A strict report, worthy of sympathy.

A violent surfacing of adolescence (which has little in common with Tarkington's earlier, broadly comic, Seventeen) has a compulsive impact.

"Nobody big except me" is the dream world of Holden Caulfield and his first person story is down to the basic, drab English of the pre-collegiate. For Holden is now being bounced from fancy prep, and, after a vicious evening with hall- and roommates, heads for New York to try to keep his latest failure from his parents.
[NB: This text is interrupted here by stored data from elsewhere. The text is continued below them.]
51. Glucuronate transport in via proton symport 3-Hydroxy Carbamazepine Glucuronide, periplasmatic
   3-Hydroxy Carbamazepine Glucuronide [periplasm] + H+ [periplasm] → 3-Hydroxy Carbamazepine Glucuronide [cytosol] + H+ [cytosol]

52. beta-glucuronidase reaction product export 3-Hydroxycarbamazepine, periplasmatic
   3-Hydroxycarbamazepine [cytosol] → 3-Hydroxycarbamazepine [periplasm]

53. 3-Hydroxycarbamazepine diffusion extracellular to periplasm
   3-Hydroxycarbamazepine [extracellular space] ⇌ 3-Hydroxycarbamazepine [periplasm]

54. 3-Hydroxydesloratadine Glucuronide diffusion extracellular to periplasm
   3-Hydroxydesloratadine Glucuronide [extracellular space] ⇌ 3-Hydroxydesloratadine Glucuronide [periplasm]

55. Glucuronate transport in via proton symport 3-Hydroxydesloratadine Glucuronide, periplasmatic
   3-Hydroxydesloratadine Glucuronide [periplasm] + H+ [periplasm] → 3-Hydroxydesloratadine Glucuronide [cytosol] + H+ [cytosol]

56. beta-glucuronidase reaction product export 3-Hydroxydesloratadine, periplasmatic
   3-Hydroxydesloratadine [cytosol] → 3-Hydroxydesloratadine [periplasm]

57. 3-Hydroxydesloratadine diffusion extracellular to periplasm
   3-Hydroxydesloratadine [extracellular space] ⇌ 3-Hydroxydesloratadine [periplasm]

58. 3-Hydroxy N-Desethylamiodarone Glucuronide (3-Hydroxy_MDEA_Glc) (M15) diffusion extracellular to periplasm
   3-Hydroxy N-Desethylamiodarone Glucuronide (3-Hydroxy_MDEA_Glc) (M15) [extracellular space] ⇌ 3-Hydroxy N-Desethylamiodarone Glucuronide (3-Hydroxy_MDEA_Glc) (M15) [periplasm]

59. Glucuronate transport in via proton symport 3-Hydroxy N-Desethylamiodarone Glucuronide (3-Hydroxy_MDEA_Glc) (M15), periplasmatic
   3-Hydroxy N-Desethylamiodarone Glucuronide (3-Hydroxy_MDEA_Glc) (M15) [periplasm] + H+ [periplasm] → 3-Hydroxy N-Desethylamiodarone Glucuronide (3-Hydroxy_MDEA_Glc) (M15) [cytosol] + H+ [cytosol]

60. beta-glucuronidase reaction product export 3-Hydroxy N-Desethylamiodarone (3-Hydroxy_MDEA) (M8), periplasmatic
   3-Hydroxy N-Desethylamiodarone (3-Hydroxy_MDEA) (M8) [cytosol] → 3-Hydroxy N-Desethylamiodarone (3-Hydroxy_MDEA) (M8) [periplasm]

61. 3-Hydroxy N-Desethylamiodarone (3-Hydroxy_MDEA) (M8) diffusion extracellular to periplasm
   3-Hydroxy N-Desethylamiodarone (3-Hydroxy_MDEA) (M8) [extracellular space] ⇌ 3-Hydroxy N-Desethylamiodarone (3-Hydroxy_MDEA) (M8) [periplasm]

62. 3-Hydroxymorphinan O-Glucuronide diffusion extracellular to periplasm
   3-Hydroxymorphinan O-Glucuronide [extracellular space] ⇌ 3-Hydroxymorphinan O-Glucuronide [periplasm]

63. Glucuronate transport in via proton symport 3-Hydroxymorphinan O-Glucuronide, periplasmatic
   3-Hydroxymorphinan O-Glucuronide [periplasm] + H+ [periplasm] → 3-Hydroxymorphinan O-Glucuronide [cytosol] + H+ [cytosol]

64. beta-glucuronidase reaction product export 3-Hydroxymorphinan, periplasmatic
   3-Hydroxymorphinan [cytosol] → 3-Hydroxymorphinan [periplasm]

65. 3-Hydroxymorphinan diffusion extracellular to periplasm
   3-Hydroxymorphinan [extracellular space] ⇌ 3-Hydroxymorphinan [periplasm]

66. 4-Aminobutanoate diffusion extracellular to periplasm
   4-Aminobutanoate [extracellular space] ⇌ 4-Aminobutanoate [periplasm]

67. 4-aminobutyrate reversible transport in via proton symport, irreversible, periplasmatic
   4-Aminobutanoate [periplasm] + H+ [periplasm] → 4-Aminobutanoate [cytosol] + H+ [cytosol]

68. 4-aminobutyrate/glutamate antiport, periplasmatic
   4-Aminobutanoate [cytosol] + L-glutamate [periplasm] ⇌ 4-Aminobutanoate [periplasm] + L-glutamate [cytosol]

69. 4-Aminobenzoate diffusion extracellular to periplasm
   4-Aminobenzoate [extracellular space] ⇌ 4-Aminobenzoate [periplasm]

70. 4-aminobenzoic acid transport via proton symport, periplasmatic
   4-Aminobenzoate [periplasm] + H+ [periplasm] → 4-Aminobenzoate [cytosol] + H+ [cytosol]

71. 4-Dehydroxytempol 1-O-Glucuronide diffusion extracellular to periplasm
   4-Dehydroxytempol 1-O-Glucuronide [extracellular space] ⇌ 4-Dehydroxytempol 1-O-Glucuronide [periplasm]

72. Glucuronate transport in via proton symport 4-Dehydroxytempol 1-O-Glucuronide, periplasmatic
   4-Dehydroxytempol 1-O-Glucuronide [periplasm] + H+ [periplasm] → 4-Dehydroxytempol 1-O-Glucuronide [cytosol] + H+ [cytosol]

73. beta-glucuronidase reaction product export 4-Dehydroxytempol, periplasmatic
   4-Dehydroxytempol [cytosol] → 4-Dehydroxytempol [periplasm]

74. 4-Dehydroxytempol diffusion extracellular to periplasm
   4-Dehydroxytempol [extracellular space] ⇌ 4-Dehydroxytempol [periplasm]

75. 4-OH-midazolam-glucuronide diffusion extracellular to periplasm
   4-OH-midazolam-glucuronide [extracellular space] ⇌ 4-OH-midazolam-glucuronide [periplasm]

76. Glucuronate transport in via proton symport 4-OH-midazolam-glucuronide, periplasmatic
   4-OH-midazolam-glucuronide [periplasm] + H+ [periplasm] → 4-OH-midazolam-glucuronide [cytosol] + H+ [cytosol]

77. beta-glucuronidase reaction product export 4-OH-midazolam, periplasmatic
   4-OH-midazolam [cytosol] → 4-OH-midazolam [periplasm]

78. 4-OH-midazolam diffusion extracellular to periplasm
   4-OH-midazolam [extracellular space] ⇌ 4-OH-midazolam [periplasm]

79. 4-Hydroxydiclofenac Glucuronide diffusion extracellular to periplasm
   4-Hydroxydiclofenac Glucuronide [extracellular space] ⇌ 4-Hydroxydiclofenac Glucuronide [periplasm]

80. Glucuronate transport in via proton symport 4-Hydroxydiclofenac Glucuronide, periplasmatic
   4-Hydroxydiclofenac Glucuronide [periplasm] + H+ [periplasm] → 4-Hydroxydiclofenac Glucuronide [cytosol] + H+ [cytosol]

81. beta-glucuronidase reaction product export 4-Hydroxydiclofenac, periplasmatic
   4-Hydroxydiclofenac [cytosol] → 4-Hydroxydiclofenac [periplasm]

82. 4-Hydroxydiclofenac diffusion extracellular to periplasm
   4-Hydroxydiclofenac [extracellular space] ⇌ 4-Hydroxydiclofenac [periplasm]

83. 4-Hydroxybenzyl Ketoprofen Glucuronide diffusion extracellular to periplasm
   4-Hydroxybenzyl Ketoprofen Glucuronide [extracellular space] ⇌ 4-Hydroxybenzyl Ketoprofen Glucuronide [periplasm]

He tries to have a wild evening (all he does is pay the check), is terrorized by the hotel elevator man and his on-call whore, has a date with a girl he likes—and hates, sees his 10 year old sister, Phoebe. He also visits a sympathetic English teacher after trying on a drunken session, and when he keeps his date with Phoebe, who turns up with her suitcase to join him on his flight, he heads home to a hospital siege. This is tender and true, and impossible, in its picture of the old hells of young boys, the lonesomeness and tentative attempts to be mature and secure, the awful block between youth and being grown-up, the fright and sickness that humans and their behavior cause the challenging, the dramatization of the big bang. It is a sorry little worm's view of the off-beat of adult pressure, of contemporary strictures and conformity, of sentiment….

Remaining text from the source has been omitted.